1. Beranda
  2. Ekonomi
  3. Keuangan
  4. Pendidikan

OJK Gelar Edukasi Keuangan Syariah di Pesantren Usman Syarif Medan, Dorong Literasi dan Inklusi Keuangan

Oleh ,

Kepala OJK Provinsi Sumatera Utara Khoirul Muttaqien bersama narasumber dari OJK, Lembaga Penjamin Simpanan (LPS), dan Bank Pembangunan Daerah (BPD) Sumatera Utara berfoto bersama para santri usai kegiatan edukasi literasi keuangan syariah dalam rangka kampanye Gebyar Ramadan Keuangan Syariah (GERAK Syariah) di Pondok Pesantren Usman Syarif, Kota Medan, Selasa (10/3/2026).

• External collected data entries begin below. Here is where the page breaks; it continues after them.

Pathway figure: Pathway to metabolites of Catharanthus roseus
Paper: PMC12582292
Possible Homo sapiens genes, matched automatically to the figure's text: THAS, GAL, CS
[Eberling 2008] Eberling, J.L.; Jagust, W.J.; Christine, C.W.; Starr, P.; Larson, P.; Bankiewicz, K.S.; Aminoff, M.J. Results from a phase I safety trial of hAADC gene therapy for Parkinson disease (2008), Neurology, 70, 1980-1983.
[Lin 2010] Lin, Y.L.; Gao, J. Internal proton transfer in the external pyridoxal 5'-phosphate Schiff base in dopa decarboxylase (2010), Biochemistry, 49, 84-94.
[Ide 2010] Ide, S.; Sasaki, M.; Kato, M.; Shiihara, T.; Kinoshita, S.; Takahashi, J.Y.; Goto, Y. Abnormal glucose metabolism in aromatic L-amino acid decarboxylase deficiency (2010), Brain Dev., 32, 506-510.
[Blechingberg 2010] Blechingberg, J.; Holm, I.E.; Johansen, M.G.; B?rglum, A.D.; Nielsen, A.L. Aromatic L-amino acid decarboxylase expression profiling and isoform detection in the developing porcine brain (2010), Brain Res., 1308, 1-13.
[Tayarani-Binazir 2010] Tayarani-Binazir, K.A.; Jackson, M.J.; Fisher, R.; Zoubiane, G.; Rose, S.; Jenner, P. The timing of administration, dose dependence and efficacy of dopa decarboxylase inhibitors on the reversal of motor disability produced by L-DOPA in the MPTP-treated common marmoset (2010), Eur. J. Pharmacol., 635, 109-116.
[da Silva 2009] da Silva, R.T.; Hokoc, J.N.; de Mello, F.G.; Gardino, P.F. Differential immunodetection of L-DOPA decarboxylase and tyrosine hydroxylase in the vertebrate retina (2009), Int. J. Dev. Neurosci., 27, 469-476.
[Arakane 2009] Arakane, Y.; Lomakin, J.; Beeman, R.W.; Muthukrishnan, S.; Gehrke, S.H.; Kanost, M.R.; Kramer, K.J. Molecular and functional analyses of amino acid decarboxylases involved in cuticle tanning in Tribolium castaneum (2009), J. Biol. Chem., 284, 16584-16594.
[Kitahama 2009] Kitahama, K.; Ikemoto, K.; Jouvet, A.; Araneda, S.; Nagatsu, I.; Raynaud, B.; Nishimura, A.; Nishi, K.; Niwa, S. Aromatic L-amino acid decarboxylase-immunoreactive structures in human midbrain, pons, and medulla (2009), J. Chem. Neuroanat., 38, 130-140.
[Allen 2009] Allen, G.F.; Land, J.M.; Heales, S.J. A new perspective on the treatment of aromatic L-amino acid decarboxylase deficiency (2009), Mol. Genet. Metab., 97, 6-14.
[Giegling 2009] Giegling, I.; Moreno-De-Luca, D.; Calati, R.; Hartmann, A.M.; Moeller, H.J.; De Ronchi, D.; Rujescu, D.; Serretti, A. Tyrosine hydroxylase and DOPA decarboxylase gene variants in personality traits (2009), Neuropsychobiology, 59, 23-27.
[Kontos 2010] Kontos, C.K.; Papadopoulos, I.N.; Fragoulis, E.G.; Scorilas, A. Quantitative expression analysis and prognostic significance of L-DOPA decarboxylase in colorectal adenocarcinoma (2010), Br. J. Cancer, 102, 1384-1390.
[Lin 2011] Lin, Y.L.; Gao, J. Kinetic isotope effects of L-Dopa decarboxylase (2011), J. Am. Chem. Soc., 133, 4398-4403.
[Chalatsa 2011a] Chalatsa, I.; Nikolouzou, E.; Fragoulis, E.G.; Vassilacopoulou, D. L-Dopa decarboxylase expression profile in human cancer cells (2011), Mol. Biol. Rep., 38, 1005-1011.
[Pan 2012] Pan, Q.H.; Chen, F.; Zhu, B.Q.; Ma, L.Y.; Li, L.; Li, J.M. Molecular cloning and expression of gene encoding aromatic amino acid decarboxylase in Vidal blanc grape berries (2012), Mol. Biol. Rep., 39, 4319-4325.
[Ishihara 2011] Ishihara, A.; Nakao, T.; Mashimo, Y.; Murai, M.; Ichimaru, N.; Tanaka, C.; Nakajima, H.; Wakasa, K.; Miyagawa, H. Probing the role of tryptophan-derived secondary metabolism in defense responses against Bipolaris oryzae infection in rice leaves by a suicide substrate of tryptophan decarboxylase (2011), Phytochemistry, 72, 7-13.
[Chakrabarty 2012] Chakrabarty, K.; Gupta, S.N.; Das, G.K.; Roy, S. Theoretical studies on the pyridoxal-5-phosphate dependent enzyme dopa decarboxylase: effect of Thr 246 residue on the co-factor-enzyme binding and reaction mechanism (2012), Indian J. Biochem. Biophys., 49, 155-164.
[Torrens-Spence 2013a] Torrens-Spence, M.P.; Liu, P.; Ding, H.; Harich, K.; Gillaspy, G.; Li, J. Biochemical evaluation of the decarboxylation and decarboxylation-deamination activities of plant aromatic amino acid decarboxylases (2013), J. Biol. Chem., 288, 2376-2387.
[Ruiz-Perez 2012] Ruiz-Perez, M.V.; Pino-Angeles, A.; Medina, M.A.; Sanchez-Jimenez, F.; Moya-Garcia, A.A. Structural perspective on the direct inhibition mechanism of EGCG on mammalian histidine decarboxylase and DOPA decarboxylase (2012), J. Chem. Inf. Model., 52, 113-119.
[Koyanagi 2012] Koyanagi, T.; Nakagawa, A.; Sakurama, H.; Yamamoto, K.; Sakurai, N.; Takagi, Y.; Minami, H.; Katayama, T.; Kumagai, H. Eukaryotic-type aromatic amino acid decarboxylase from the root colonizer Pseudomonas putida is highly specific for 3,4-dihydroxyphenyl-L-alanine, an allelochemical in the rhizosphere (2012), Microbiology, 158, 2965-2974.
[Shih 2013] Shih, D.F.; Hsiao, C.D.; Min, M.Y.; Lai, W.S.; Yang, C.W.; Lee, W.T.; Lee, S.J. Aromatic L-amino acid decarboxylase (AADC) is crucial for brain development and motor functions (2013), PLoS ONE, 8, e71741.
[Yuwen 2013] Yuwen, L.; Zhang, F.; Chen, Q.; Lin, S.; Zhao, Y.; Li, Z. The role of aromatic L-amino acid decarboxylase in bacillamide C biosynthesis by Bacillus atrophaeus C89 (2013), Sci. Rep., 3, 1753.
[Pandey 2016] Pandey, S.S.; Singh, S.; Babu, C.S.; Shanker, K.; Srivastava, N.K.; Shukla, A.K.; Kalra, A. Fungal endophytes of Catharanthus roseus enhance vindoline content by modulating structural and regulatory genes related to terpenoid indole alkaloid biosynthesis (2016), Sci. Rep., 6, 26583 .
[Liu 2014] Liu, J.; Zhu, J.; Tang, L.; Wen, W.; Lv, S.; Yu, R. Enhancement of vindoline and vinblastine production in suspension-cultured cells of Catharanthus roseus by artemisinic acid elicitation (2014), World J. Microbiol. Biotechnol., 30, 175-180 .
[Nakazawa 1981b] Nakazawa, H.; Kumagai, H.; Yamada, H. Aromatic L-amino acid decarboxylase from Micrococcus percitreus purification, crystallization and properties (1981), Agric. Biol. Chem., 45, 2543-2552 .
[Nakazawa 1985] Nakazawa, H. Decarboxylation reaction of alpha-methyl amino acid catalyzed by aromatic L-amino acid decarboxylase from Micrococcus percitreus (1985), Agric. Biol. Chem., 49, 159-165 .
[Nakazawa 1987b] Nakazawa, H. Inhibition of aromatic L-amino acid decarboxylase from Micrococcus percitreus by substrate analogs (1987), Agric. Biol. Chem., 51, 2531-2537 .
[Sangwan 1998] Sangwan, R.S.; Mishra, S.; Kumar, S. Direct fluorometry of phase-extracted tryptamine-based fast quantitative assay of L-tryptophan decarboxylase from Catharanthus roseus leaf (1998), Anal. Biochem., 255, 39-46 .
[Nakazawa 1974b] Nakazawa, H.; Kumagai, H.; Yamada, H. Constitutive aromatic L-amino acid decarboxylase from Micrococcus percitreus (1974), Biochem. Biophys. Res. Commun., 61, 75-82 .
[Chaudhuri 1988] Chaudhuri, J.; Martin, R.; Donahue, M. Tryptophan hydroxylase and aromatic l-amino acid decarboxylase activities in the tissues of adult Ascaris suum (1988), Int. J. Parasitol., 18, 341-346 .
[Torrens-Spence 2013b] Torrens-Spence, M.P.; Liu, P.; Ding, H.; Harich, K.; Gillaspy, G.; Li, J. Biochemical evaluation of the decarboxylation and decarboxylation-deamination activities of plant aromatic amino acid decarboxylases (2013), J. Biol. Chem., 288, 2376-2387 .
[Bertoldi 2014] Bertoldi, M. Mammalian dopa decarboxylase structure, catalytic activity and inhibition (2014), Arch. Biochem. Biophys., 546, 1-7 .
[Ren 2017] Ren, L.Q.; Chen, M.; Hultborn, H.; Guo, S.; Zhang, Y.; Zhang, M. Heterogenic distribution of aromatic L-amino acid decarboxylase neurons in the rat spinal cord (2017), Front. Integr. Neurosci., 11, 31 .
[Sanchez-Jimenez 2016] Sanchez-Jimenez, F.; Pino-Angeles, A.; Rodriguez-Lopez, R.; Morales, M.; Urdiales, J.L. Structural and functional analogies and differences between histidine decarboxylase and aromatic l-amino acid decarboxylase molecular networks biomedical implications (2016), Pharmacol. Res., 114, 90-102 .
[Soltani 2020] Soltani, N.; Nazarian-Firouzabadi, F.; Shafeinia, A.; Sadr, A.S.; Shirali, M. The expression of terpenoid indole alkaloid (TIAs) pathway genes in Catharanthus roseus in response to salicylic acid treatment (2020), Mol. Biol. Rep., 47, 7009-7016 .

GIMIC.ID, MEDAN – Otoritas Jasa Keuangan (OJK) terus mendorong peningkatan literasi dan inklusi keuangan syariah di tengah masyarakat. Salah satu upaya tersebut dilakukan melalui kegiatan edukasi keuangan syariah yang digelar di Pondok Pesantren Usman Syarif, Kota Medan, Selasa (10/3/2026).

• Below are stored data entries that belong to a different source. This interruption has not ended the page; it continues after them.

Ascites
Organism: Homo sapiens
Source: Exocarta, tissue

Members (6):
ADAM10, ANXA1, CD81, CD9, HLA-DRA, HSPA4
Smad3 (MGI:MGI:1201674)
GO-CAM causal activity model. Organism: Mus musculus.

Annotated activities:
- Smad3 has DNA-binding transcription factor activity [PMID 12943993]
- Smad3 has chromatin binding [PMID 16619037]
- Smad3 has collagen binding; input Col5a2 [PMID 14559231]
- Smad3 has collagen binding; input Col1a2 [PMID 14559231]
- Smad3 has collagen binding; input Col3a1 [PMID 14559231]
- Smad3 has double-stranded DNA binding [PMID 15282343]
- Smad3 has identical protein binding; input Smad3 [PMID 21724602]
- Smad3 acts causally upstream of or within gastrulation [PMID 15183723]
- Smad3 acts causally upstream of or within regulation of striated muscle tissue development [PMID 11711431]
- Smad3 acts causally upstream of or within transforming growth factor beta receptor signaling pathway [PMID 15239668]
- Smad3 acts causally upstream of or within developmental growth [PMID 15183723]
- Smad3 acts causally upstream of or within embryonic pattern specification [PMID 15183723]
- Smad3 acts causally upstream of or within liver development [PMID 15183723]
- Smad3 acts causally upstream of or within mesoderm formation [PMID 15084457]
- Smad3 acts causally upstream of or within endoderm development [PMID 15183723]
- Smad3 acts causally upstream of or within embryonic foregut morphogenesis [PMID 15183723]
- Smad3 acts causally upstream of or within heart looping [PMID 15183723]
- Smad3 acts causally upstream of or within regulation of binding [PMID 15282343]
- Smad3 acts causally upstream of or within SMAD protein signal transduction [PMID 23390484]
- Smad3 acts causally upstream of or within regulation of transforming growth factor beta receptor signaling pathway [PMID 11711431]
- Smad3 acts causally upstream of or within embryonic cranial skeleton morphogenesis [PMID 15183723]
- Smad3 acts causally upstream of or within pericardium development [PMID 15183723]
- Smad3 acts causally upstream of or within positive regulation of transcription by RNA polymerase II (input Acta2) [PMID 16824956]
- Smad3 acts causally upstream of or within regulation of epithelial cell proliferation [PMID 12845704]
- Smad3 acts causally upstream of or within lens fiber cell differentiation (results in acquisition of features of crystallin accumulating cell) [PMID 17215516]
- Smad3 acts causally upstream of or within positive regulation of transcription by RNA polymerase II (input MGI:3616404) [PMID 17159989]
- Smad3 acts causally upstream of or within paraxial mesoderm morphogenesis [PMID 15084457]
- Smad3 acts causally upstream of or within negative regulation of transcription by RNA polymerase II [PMID 9702197]
- Smad3 acts causally upstream of or within osteoblast development [PMID 15150273]
- Smad3 acts causally upstream of or within positive regulation of DNA-templated transcription [PMID 15282343]
- Smad3 acts causally upstream of or within immune system development [PMID 15183723]
- Smad3 acts causally upstream of or within negative regulation of osteoblast differentiation [PMID 15150273]
- Smad3 acts causally upstream of or within thyroid gland development [PMID 15183723]
- Smad3 acts causally upstream of or within in utero embryonic development [PMID 15183723]
- Smad3 acts causally upstream of or within positive regulation of transcription by RNA polymerase II [PMID 23390484]
- Smad3 acts causally upstream of or within somitogenesis [PMID 15183723]
- Smad3 acts causally upstream of or within skeletal system development [PMID 15183723]
- Smad3 has protein binding; input Men1 [PMID 15150273]
- Smad3 has protein binding; input Myod1 [PMID 11711431]
- Smad3 has protein binding; input Sptbn1 [PMID 12543979]
- Smad3 has protein binding; input Prdm16; occurs in embryo [PMID 17467076]
- Smad3 has protein binding [PMID 16619037]
- Smad3 has protein binding; input Ddx5 [PMID 15464984]
- Smad3 has protein binding; input Runx2 [PMID 15990875]
- Smad3 has protein binding; input Pbx1 [PMID 14764653]
- Smad3 has protein binding; input Hdac5 [PMID 15990875]
- Smad3 has protein binding; input Pknox1 [PMID 14764653]
- Smad3 has protein binding; input Purb [PMID 15282343]
- Smad3 has protein binding; input Smad4 [PMID 21724602]
- Smad3 has protein binding; input Axin1 [PMID 16601693]
- Smad3 has protein binding; input Hdac4 [PMID 15990875]
- Smad3 has protein binding; input Skor2 [PMID 21937600]
- Smad3 has protein binding; input Pura [PMID 15282343]
Other statements:
- Smad3 (located in nucleus) [PMID 15282343]
- Smad3 (located in plasma membrane) [PMID 12543979]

Kegiatan ini merupakan bagian dari rangkaian kampanye nasional Gebyar Ramadan Keuangan Syariah (GERAK Syariah) yang bertujuan memperluas pemahaman masyarakat mengenai prinsip, produk, serta layanan keuangan syariah melalui berbagai program edukasi di sejumlah daerah di Indonesia.

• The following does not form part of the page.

LOC440264 (hypothetical LOC440264)
Signalling relations curated in SPIKE. Organism: Homo sapiens.

- Interacts with: EIF4G1 [PMID 16556936]; SPPL3 (Y2H) [PMID 12674497]; UBXN2B (Y2H) [PMID 12674497]; SYNCRIP (Y2H) [PMID 12674497]; C1QBP (Y2H) [PMID 15231747]; EXOSC4 (Y2H) [PMID 15231747]; YBX1 (Y2H) [PMID 12674497]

Kepala OJK Provinsi Sumatera Utara Khoirul Muttaqien dalam sambutannya menyampaikan bahwa peningkatan literasi dan inklusi keuangan syariah menjadi salah satu fokus OJK dalam mendukung penguatan ekosistem ekonomi syariah di Indonesia.

Berdasarkan hasil Survei Nasional Literasi dan Inklusi Keuangan (SNLIK) Tahun 2025 yang dilaksanakan OJK bekerja sama dengan Badan Pusat Statistik (BPS), indeks literasi keuangan konvensional tercatat sebesar 66,46 persen, sementara indeks inklusi keuangan konvensional mencapai 79,71 persen.

Adapun untuk sektor keuangan syariah, indeks literasi tercatat sebesar 43,42 persen dan indeks inklusi keuangan syariah sebesar 13,41 persen.

Khoirul menilai data tersebut menunjukkan bahwa potensi pengembangan keuangan syariah di Indonesia masih sangat besar dan perlu terus didorong melalui berbagai program edukasi serta kolaborasi lintas sektor.

“OJK akan terus memperkuat berbagai program edukasi serta kolaborasi dengan pemangku kepentingan agar pemahaman masyarakat terhadap keuangan syariah semakin meningkat dan mendorong pemanfaatan produk serta layanan keuangan syariah secara lebih luas,” ujar Khoirul.

Melalui berbagai program edukasi dan sinergi dengan para pemangku kepentingan, OJK berharap tingkat literasi dan inklusi keuangan masyarakat, baik konvensional maupun syariah, dapat terus meningkat sehingga capaian survei berikutnya pada tahun 2026 dapat menunjukkan hasil yang lebih baik.

Dalam momentum bulan Ramadan, OJK bersama berbagai pihak juga melaksanakan kampanye GERAK Syariah yang melibatkan pelaku usaha jasa keuangan syariah, asosiasi industri, kementerian dan lembaga terkait, serta para tokoh dan penggerak literasi keuangan syariah.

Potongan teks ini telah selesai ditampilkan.